Anche negli USA, dopo una prima celebrazione nell’anno di Expo, hanno deciso di esaltare nuovamente Milano, che non è più solo città di sfilate e settimane del design, ma una metropoli che sta vivendo un momento florido e frizzante da tanti punti di vista; ed ecco perché una visitina se la merita. Si, perché se gli imbruttiti ogni tanto per sbatti di lavoro o per piacere negli USA ci vanno, il NY Times ha deciso invece di elencare i posti consigliati per gli statunitensi che si trovano a fare un salto qui da noi. E i tips, in effetti, non sono solo mondani o modaioli, ma includono molta cultura, con un tocco nemmeno troppo velato ma comunque sorprendente di hipsterismo acuto.

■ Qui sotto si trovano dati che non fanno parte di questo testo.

- L-carnitine [endoplasmic reticulum] + stearoylcarnitine [cytosol] → L-carnitine [cytosol] + stearoylcarnitine [endoplasmic reticulum]. (reversible), no gene assigned.
- L-carnitine [cytosol] + nonadecanoylcarnitine [endoplasmic reticulum] → L-carnitine [endoplasmic reticulum] + nonadecanoylcarnitine [cytosol]. HMR_2835, no gene assigned.
- L-carnitine [endoplasmic reticulum] + octadecenoylcarnitine(5) [cytosol] → L-carnitine [cytosol] + octadecenoylcarnitine(5) [endoplasmic reticulum]. (reversible), no gene assigned.
- eicosanoylcarnitine [endoplasmic reticulum] + L-carnitine [cytosol] → eicosanoylcarnitine [cytosol] + L-carnitine [endoplasmic reticulum]. HMR_2837, no gene assigned.
- eicosanoylcarnitine [cytosol] + L-carnitine [endoplasmic reticulum] → eicosanoylcarnitine [endoplasmic reticulum] + L-carnitine [cytosol]. (reversible), no gene assigned.
- eicosenoylcarnitine(9) [endoplasmic reticulum] + L-carnitine [cytosol] → eicosenoylcarnitine(9) [cytosol] + L-carnitine [endoplasmic reticulum]. HMR_2839, no gene assigned.
- eicosenoylcarnitine(9) [cytosol] + L-carnitine [endoplasmic reticulum] → eicosenoylcarnitine(9) [endoplasmic reticulum] + L-carnitine [cytosol]. (reversible), no gene assigned.
- eicosenoylcarnitine(11) [endoplasmic reticulum] + L-carnitine [cytosol] → eicosenoylcarnitine(11) [cytosol] + L-carnitine [endoplasmic reticulum]. HMR_2841, no gene assigned.
- eicosenoylcarnitine(11) [cytosol] + L-carnitine [endoplasmic reticulum] → eicosenoylcarnitine(11) [endoplasmic reticulum] + L-carnitine [cytosol]. (reversible), no gene assigned.
- eicosenoylcarnitine(7) [endoplasmic reticulum] + L-carnitine [cytosol] → eicosenoylcarnitine(7) [cytosol] + L-carnitine [endoplasmic reticulum]. HMR_2843, no gene assigned.
- eicosenoylcarnitine(7) [cytosol] + L-carnitine [endoplasmic reticulum] → eicosenoylcarnitine(7) [endoplasmic reticulum] + L-carnitine [cytosol]. (reversible), no gene assigned.
- heneicosanoylcarnitine [endoplasmic reticulum] + L-carnitine [cytosol] → heneicosanoylcarnitine [cytosol] + L-carnitine [endoplasmic reticulum]. HMR_2849, no gene assigned.
- heneicosanoylcarnitine [cytosol] + L-carnitine [endoplasmic reticulum] → heneicosanoylcarnitine [endoplasmic reticulum] + L-carnitine [cytosol]. (reversible), no gene assigned.
- docosanoylcarnitine [endoplasmic reticulum] + L-carnitine [cytosol] → docosanoylcarnitine [cytosol] + L-carnitine [endoplasmic reticulum]. HMR 2851, no gene assigned.
- docosanoylcarnitine [cytosol] + L-carnitine [endoplasmic reticulum] → docosanoylcarnitine [endoplasmic reticulum] + L-carnitine [cytosol]. (reversible), no gene assigned.
- docosenoylcarnitine [endoplasmic reticulum] + L-carnitine [cytosol] → docosenoylcarnitine [cytosol] + L-carnitine [endoplasmic reticulum]. HMR_2853, no gene assigned.
- docosenoylcarnitine [cytosol] + L-carnitine [endoplasmic reticulum] → docosenoylcarnitine [endoplasmic reticulum] + L-carnitine [cytosol]. (reversible), no gene assigned.
- docosenoylcarnitine(11) [endoplasmic reticulum] + L-carnitine [cytosol] → docosenoylcarnitine(11) [cytosol] + L-carnitine [endoplasmic reticulum]. HMR_2855, no gene assigned.
- docosenoylcarnitine(11) [cytosol] + L-carnitine [endoplasmic reticulum] → docosenoylcarnitine(11) [endoplasmic reticulum] + L-carnitine [cytosol]. (reversible), no gene assigned.
- L-carnitine [cytosol] + octadecatrienoylcarnitine [endoplasmic reticulum] → L-carnitine [endoplasmic reticulum] + octadecatrienoylcarnitine [cytosol]. HMR 2857, no gene assigned.
- L-carnitine [endoplasmic reticulum] + octadecenoylcarnitine(7) [cytosol] → L-carnitine [cytosol] + octadecenoylcarnitine(7) [endoplasmic reticulum]. (reversible), no gene assigned.
- docosahexaenoylcarnitine [endoplasmic reticulum] + L-carnitine [cytosol] → docosahexaenoylcarnitine [cytosol] + L-carnitine [endoplasmic reticulum]. HMR_2869, no gene assigned.
- docosahexaenoylcarnitine [cytosol] + L-carnitine [endoplasmic reticulum] → docosahexaenoylcarnitine [endoplasmic reticulum] + L-carnitine [cytosol]. (reversible), no gene assigned.
- L-carnitine [cytosol] + linoleic-carnitine [endoplasmic reticulum] → L-carnitine [endoplasmic reticulum] + linoleic-carnitine [cytosol]. HMR_2880, no gene assigned.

Cosa fare quindi a Milano in 36 ore? Per il celebre quotidiano americano non possono mancare i must come piazza Duomo, la Pinacoteca di Brera, la Triennale e i Navigli. E fin qui l’effetto sorpresa è minore di una nuova polemica a Pomeriggio 5. Poi, essendo anche il 500esimo anniversario della morte di Leonardo Da Vinci, si consiglia di non perdere non solo il Cenacolo, ma anche la Vigna di Leonardo.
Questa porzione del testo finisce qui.